Global Insight has released its quarterly report on home prices and housing market valuations, which found that prices posted the weakest year-over-year gain since 1995 during the second quarter. Prices appreciated just 2.6 percent nationally in the yearly comparison, according to the report. Click here to request access to the full report.
Price declines were broadly dispersed throughout the country, though California, Nevada, Florida, New England, New York—all areas that had posted the highest levels of overvaluation—and the industrial Midwest—notable for sluggish economies and high foreclosure rates—showed widespread price declines. Michigan hosts several metro areas, including Detroit, that now qualify as fully fledged corrections; five metros in California have seen double-digit corrections. In all, 80 of the 330 metro areas in the analysis experienced price declines from the first quarter. Those 80 metro areas account for 22% of the nation’s single-family housing units. On a year-over-year basis, 93 metro areas had lower prices in the second quarter. More than half of them were in California, Florida, and Michigan.
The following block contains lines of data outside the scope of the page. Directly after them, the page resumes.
A KEGG organism pathway
Organism: Naumovozyma castellii (Eukaryotes > Fungi > Ascomycetes > Saccharomycetes)

Genes:
  NCAS0A09440 (NCAS_0A09440): DNA helicase SRS2 [K03657; EC 5.6.2.4]
  NCAS0C04480 (NCAS_0C04480): SCF ubiquitin ligase complex subunit HRT1 [K03868; EC 2.3.2.32]
  NCAS0A03720 (NCAS_0A03720): uncharacterized protein [K10838]
  NCAS0G04120 (NCAS_0G04120): uncharacterized protein [K10839]
  NCAS0A10500 (NCAS_0A10500): uncharacterized protein [K10570]
  NCAS0A08380 (NCAS_0A08380): DNA-dependent ATPase RAD26 [K10841]
  NCAS0A13900 (NCAS_0A13900): DNA-directed RNA polymerase II subunit RPB1 [K03006; EC 2.7.7.6]
  NCAS0H02400 (NCAS_0H02400): DNA-directed RNA polymerase II subunit RPB2 [K03010; EC 2.7.7.6]
  NCAS0E01830 (NCAS_0E01830): DNA-directed RNA polymerase II core subunit RPB3 [K03011]
  NCAS0B08160 (NCAS_0B08160): DNA-directed RNA polymerase II subunit RPB4 [K03012]
  NCAS0I02370 (NCAS_0I02370): DNA-directed RNA polymerase core subunit RPB5 [K03013]
  NCAS0A15280 (NCAS_0A15280): DNA-directed RNA polymerase core subunit RPO26 [K03014]
  NCAS0A12040 (NCAS_0A12040): DNA-directed RNA polymerase II subunit RPB7 [K03015]
  NCAS0B01380 (NCAS_0B01380): DNA-directed RNA polymerase core subunit RPB8 [K03016]
  NCAS0D03800 (NCAS_0D03800): DNA-directed RNA polymerase II core subunit RPB9 [K03017]
  NCAS0B01680 (NCAS_0B01680): DNA-directed RNA polymerase core subunit RPB10 [K03007]
  NCAS0D00470 (NCAS_0D00470): DNA-directed RNA polymerase core subunit RPC10 [K03009]
  NCAS0D02120 (NCAS_0D02120): DNA-directed RNA polymerase II core subunit RPB11 [K03008]
  NCAS0B06000 (NCAS_0B06000): TFIIH complex serine/threonine-protein kinase subunit KIN28 [K02202; EC 2.7.11.22, 2.7.11.23]
  NCAS0A07930 (NCAS_0A07930): TFIIH/NER complex subunit TFB3 [K10842]
  NCAS0A14650 (NCAS_0A14650): TFIIH complex kinase subunit CCL1 [K06634]
  NCAS0G00290 (NCAS_0G00290): TFIIH/NER complex ATPase/helicase subunit SSL2 [K10843; EC 5.6.2.4]
  NCAS0B04860 (NCAS_0B04860): TFIIH/NER complex ATP-dependent 5'-3' DNA helicase subunit RAD3 [K10844; EC 5.6.2.3]
  NCAS0B04150 (NCAS_0B04150): TFIIH complex subunit TFB5 [K10845]
  NCAS0H01700 (NCAS_0H01700): TFIIH/NER complex subunit TFB1 [K03141]
  NCAS0D02890 (NCAS_0D02890): TFIIH/NER complex subunit SSL1 [K03142]
  NCAS0A11040 (NCAS_0A11040): TFIIH/NER complex subunit TFB4 [K03143]
  NCAS0C01390 (NCAS_0C01390): TFIIH/NER complex subunit TFB2 [K03144]
  NCAS0E03950 (NCAS_0E03950): ssDNA endodeoxyribonuclease RAD2 [K10846]
  NCAS0D04320 (NCAS_0D04320): DNA repair protein RAD14 [K10847]
  NCAS0J01120 (NCAS_0J01120): replication factor [K07466]
  NCAS0C04500 (NCAS_0C04500): uncharacterized protein [K10739]
  NCAS0C02540 (NCAS_0C02540): ssDNA endodeoxyribonuclease RAD1 [K10848; EC 3.1.-.-]
  NCAS0C00180 (NCAS_0C00180): DNA repair protein RAD10 [K10849]
  NCAS0B05920 (NCAS_0B05920): DNA-directed DNA polymerase delta POL3 [K02327; EC 2.7.7.7]
  NCAS0D01980 (NCAS_0D01980): DNA-directed DNA polymerase delta subunit POL31 [K02328]
  NCAS0A08310 (NCAS_0A08310): DNA polymerase delta subunit POL32 [K03504]
  NCAS0A00660 (NCAS_0A00660): DNA polymerase epsilon catalytic subunit [K02324; EC 2.7.7.7]
  NCAS0A15150 (NCAS_0A15150): DNA polymerase epsilon noncatalytic subunit [K02325; EC 2.7.7.7]
  NCAS0B03750 (NCAS_0B03750): DNA polymerase epsilon noncatalytic subunit [K02326; EC 2.7.7.7]
  NCAS0A09230 (NCAS_0A09230): uncharacterized protein [K03506; EC 2.7.7.7]
  NCAS0B07510 (NCAS_0B07510): DNA polymerase epsilon noncatalytic subunit [K03506; EC 2.7.7.7]
  NCAS0I01270 (NCAS_0I01270): proliferating cell nuclear antigen [K04802]
  NCAS0B01320 (NCAS_0B01320): replication factor [K10754]

The pathway described above: Nucleotide excision repair - Naumovozyma castellii
KEGG pathway ncs03420
Class: Genetic Information Processing > Replication and repair
Organism: Glycomyces artemisiae. Proteins placed by automatic annotation (unreviewed entries).

Other members. Genes: pafA (B0I28_10920, A0A2T0UEJ7)

Pathway: protein pupylation (protein modification) in Glycomyces artemisiae.
Pathway: Ubiquinone and other terpenoid-quinone biosynthesis - Xanthomonas sacchari
KEGG pathway xsa00130
Organism: Xanthomonas sacchari (Prokaryotes > Bacteria > other Gammaproteobacteria > Xanthomonas)
Class: Metabolism > Metabolism of cofactors and vitamins

Ubiquinone (UQ), also called coenzyme Q, and plastoquinone (PQ) are electron carriers in oxidative phosphorylation and photosynthesis, respectively. The quinoid nucleus of ubiquinone is derived from the shikimate pathway; 4-hydroxybenzoate is directly formed from chorismate in bacteria, while it can be formed from either chorismate or tyrosine in yeast. The following biosynthesis of terpenoid moiety involves reactions of prenylation, decarboxylation, and three hydroxylations alternating with three methylations. The order of these reactions are somewhat different between bacteria and yeast. Phylloquinone (vitamin K1), menaquinone (vitamin K2), and tocopherol (vitamin E) are fat-soluble vitamins. Phylloquinone is a compound present in all photosynthetic plants serving as a cofactor for photosystem I-mediated electron transport. Menaquinone is an obligatory component of the electron-transfer pathway in bacteria.

[Ubiquinone biosynthesis, prokaryotes, chorismate (+ polyprenyl-PP) => ubiquinol (module M00117, partly present)]
1) Chorismate <=> 4-Hydroxybenzoate. 4-Hydroxybenzoate + Pyruvate <=> Chorismate (R01302, EC 4.1.3.40). Catalysed by chorismate lyase / 3-hydroxybenzoate synthase: SB85_11895.
2) 4-Hydroxybenzoate + all-trans-Polyprenyl diphosphate => 4-Hydroxy-3-polyprenylbenzoate. all-trans-Polyprenyl diphosphate + 4-Hydroxybenzoate <=> 4-Hydroxy-3-polyprenylbenzoate + Diphosphate (R05000, EC 2.5.1.39). Catalysed by 4-hydroxybenzoate polyprenyltransferase: ubiA (SB85_14790).
3) 4-Hydroxy-3-polyprenylbenzoate => 2-Polyprenylphenol. Reaction R04985. No gene of this genome is placed on this step.
4) 2-Polyprenylphenol => 2-Polyprenyl-6-hydroxyphenol. Reaction R08768. No gene of this genome is placed on this step.
5) 2-Polyprenyl-6-hydroxyphenol => 2-Polyprenyl-6-methoxyphenol. 2-Polyprenyl-6-hydroxyphenol + S-Adenosyl-L-methionine <=> 2-Polyprenyl-6-methoxyphenol + S-Adenosyl-L-homocysteine (R08769, EC 2.1.1.222). Catalysed by 2-polyprenyl-6-hydroxyphenyl methylase / 3-demethylubiquinone-9 3-methyltransferase: SB85_18670.
6) 2-Polyprenyl-6-methoxyphenol => 2-Methoxy-6-all-trans-polyprenyl-1,4-benzoquinol. 2-Polyprenyl-6-methoxyphenol + Oxygen <=> 2-Methoxy-6-all-trans-polyprenyl-1,4-benzoquinol + H2O (R12658, EC 1.14.13.-). Catalysed by 2-octaprenyl-6-methoxyphenol hydroxylase: SB85_08675.
7) 2-Methoxy-6-all-trans-polyprenyl-1,4-benzoquinol => 5-Methoxy-2-methyl-3-(all-trans-polyprenyl)benzene-1,4-diol. S-Adenosyl-L-methionine + 2-Methoxy-6-all-trans-polyprenyl-1,4-benzoquinol <=> S-Adenosyl-L-homocysteine + 5-Methoxy-2-methyl-3-(all-trans-polyprenyl)benzene-1,4-diol (R09737, EC 2.1.1.201). Catalysed by demethylmenaquinone methyltransferase / 2-methoxy-6-polyprenyl-1,4-benzoquinol methylase: SB85_16560.
8) 5-Methoxy-2-methyl-3-(all-trans-polyprenyl)benzene-1,4-diol => 3-Demethylubiquinol. 5-Methoxy-2-methyl-3-(all-trans-polyprenyl)benzene-1,4-diol + Reduced acceptor + Oxygen <=> 3-Demethylubiquinol + Acceptor + H2O (R12067, EC 1.14.99.60). Catalysed by 3-demethoxyubiquinol 3-hydroxylase: SB85_08670; 3-demethoxyubiquinol 3-hydroxylase: SB85_11135.
9) 3-Demethylubiquinol => Ubiquinol. S-Adenosyl-L-methionine + 3-Demethylubiquinol <=> S-Adenosyl-L-homocysteine + Ubiquinol (R12657, EC 2.1.1.64). Catalysed by 2-polyprenyl-6-hydroxyphenyl methylase / 3-demethylubiquinone-9 3-methyltransferase: SB85_18670.

[Further reactions]
  1,4-Dihydroxy-2-naphthoyl-CoA => 1,4-Dihydroxy-2-naphthoate. 1,4-Dihydroxy-2-naphthoyl-CoA + H2O <=> 1,4-Dihydroxy-2-naphthoate + CoA (R07262, EC 3.1.2.28). Catalysed by 1,4-dihydroxy-2-naphthoyl-CoA hydrolase: SB85_13625.
  Demethylmenaquinol => Menaquinol. Demethylmenaquinol + S-Adenosyl-L-methionine <=> Menaquinol + S-Adenosyl-L-homocysteine (R09736, EC 2.1.1.163). Catalysed by demethylmenaquinone methyltransferase / 2-methoxy-6-polyprenyl-1,4-benzoquinol methylase: SB85_16560.
  Phylloquinone => Phylloquinol. Phylloquinone + NADH + H+ <=> Phylloquinol + NAD+ (R03816, EC 1.6.5.2). Catalysed by NAD(P)H dehydrogenase (quinone): SB85_10595; NAD(P)H dehydrogenase (quinone): SB85_08395, SB85_10350; NAD(P)H dehydrogenase (quinone): SB85_12545.
  Links 2-Polyprenyl-3-methyl-6-methoxy-1,4-benzoquinone and 2-Polyprenyl-3-methyl-5-hydroxy-6-methoxy-1,4-benzoquinone. 2-Polyprenyl-3-methyl-6-methoxy-1,4-benzoquinone + Reduced acceptor + Oxygen <=> 2-Polyprenyl-3-methyl-5-hydroxy-6-methoxy-1,4-benzoquinone + Acceptor + H2O (R08775, EC 1.14.13.-). Catalysed by 3-demethoxyubiquinol 3-hydroxylase: SB85_08670; 3-demethoxyubiquinol 3-hydroxylase: SB85_11135.
  Menaquinone => Menaquinol. Menaquinone + H+ + NADH <=> Menaquinol + NAD+ (R02964, EC 1.6.5.2). Catalysed by NAD(P)H dehydrogenase (quinone): SB85_10595; NAD(P)H dehydrogenase (quinone): SB85_08395, SB85_10350; NAD(P)H dehydrogenase (quinone): SB85_12545.
  3-(4-Hydroxyphenyl)pyruvate => Homogentisate. 3-(4-Hydroxyphenyl)pyruvate + Oxygen <=> Homogentisate + CO2 (R02521, EC 1.13.11.27). Catalysed by 4-hydroxyphenylpyruvate dioxygenase: SB85_15750.
  2-Polyprenyl-6-methoxyphenol + Oxygen <=> 2-Polyprenyl-6-methoxy-1,4-benzoquinone + H2O (R08773, EC 1.14.13.-). Catalysed by 2-octaprenyl-6-methoxyphenol hydroxylase: SB85_08675.
  2-Polyprenyl-6-methoxy-1,4-benzoquinone + S-Adenosyl-L-methionine <=> 2-Polyprenyl-3-methyl-6-methoxy-1,4-benzoquinone + S-Adenosyl-L-homocysteine (R08774). Catalysed by demethylmenaquinone methyltransferase / 2-methoxy-6-polyprenyl-1,4-benzoquinol methylase: SB85_16560.

[Compounds on the map]
L-Tyrosine; 4-Hydroxybenzoate; p-Coumaroyl-CoA; Chorismate; Geranyl diphosphate; Geranylgeranyl diphosphate; Ubiquinol; trans-Cinnamate; Homogentisate; 4-Coumarate; Menaquinone; Isochorismate; 3-(4-Hydroxyphenyl)pyruvate; Phylloquinone; alpha-Tocopherol; gamma-Tocopherol; 2-Succinylbenzoate; 4-Hydroxybenzoyl-CoA; 2-Succinylbenzoyl-CoA; Phylloquinol; 1,4-Dihydroxy-2-naphthoate; (R)-3-(4-Hydroxyphenyl)lactate; 4-(beta-D-Glucosyloxy)benzoate; all-trans-Nonaprenyl diphosphate; Phytyl diphosphate; 2-Polyprenylphenol; (1R,6R)-6-Hydroxy-2-succinylcyclohexa-2,4-diene-1-carboxylate; Menaquinol; all-trans-Polyprenyl diphosphate; 4-Hydroxy-3-polyprenylbenzoate; Vitamin K1 epoxide; Spirodilactone; Geranylhydroquinone; 2-Phytyl-1,4-naphthoquinone; delta-Tocopherol; beta-Tocopherol; alpha-Tocotrienol; beta-Tocotrienol; gamma-Tocotrienol; delta-Tocotrienol; 1,4-Dihydroxy-2-naphthoyl-CoA; 2-Methyl-6-phytylquinol; 2,3-Dimethyl-5-phytylquinol; 2-Succinyl-5-enolpyruvyl-6-hydroxy-3-cyclohexene-1-carboxylate; Plastoquinol-9; Futalosine; Dehypoxanthine futalosine; Cyclic dehypoxanthine futalosine; 1,4-Dihydroxy-6-naphthoate; Shikonin; 2-Polyprenyl-6-hydroxyphenol; 2-Polyprenyl-6-methoxyphenol; 3,4-Dihydroxy-5-polyprenylbenzoate; 3-Methoxy-4-hydroxy-5-polyprenylbenzoate; 2-Methyl-6-solanyl-1,4-benzoquinol; Geranyl-hydroxybenzoate; 3''-Hydroxy-geranylhydroquinone; Deoxyshikonin; Dihydroechinofuran; Dihydroshikonofuran; Demethylmenaquinol; 2-Methoxy-6-all-trans-polyprenyl-1,4-benzoquinol; 5-Methoxy-2-methyl-3-(all-trans-polyprenyl)benzene-1,4-diol; 2,3-Epoxymenaquinone; 6-Geranylgeranyl-2-methylbenzene-1,4-diol; 6-Geranylgeranyl-2,3-dimethylbenzene-1,4-diol; 3-[(1-Carboxyvinyl)oxy]benzoate; 6-Amino-6-deoxyfutalosine; Demethylphylloquinol; 3-Demethylubiquinol; 2-Carboxy-1,4-naphthoquinone

[Related pathways]
  Oxidative phosphorylation; Phenylalanine, tyrosine and tryptophan biosynthesis; Terpenoid backbone biosynthesis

Most of the report covers ground well-known to HW readers. The good news here, however, is that those markets identified by the study as “overvalued” decreased to 51 metro areas in the first quarter, down from 59 metro area markets (revised) in fourth-quarter 2006. A year ago, 79 markets were overvalued by the study’s measure. Dallas, Texas continued to sit in the pole position as the most undervalued market in the United States. Nonetheless, the study’s authors said they expect downward pressure on prices to intensify in coming quarters, citing what was characterized in the report as a “housing recession.”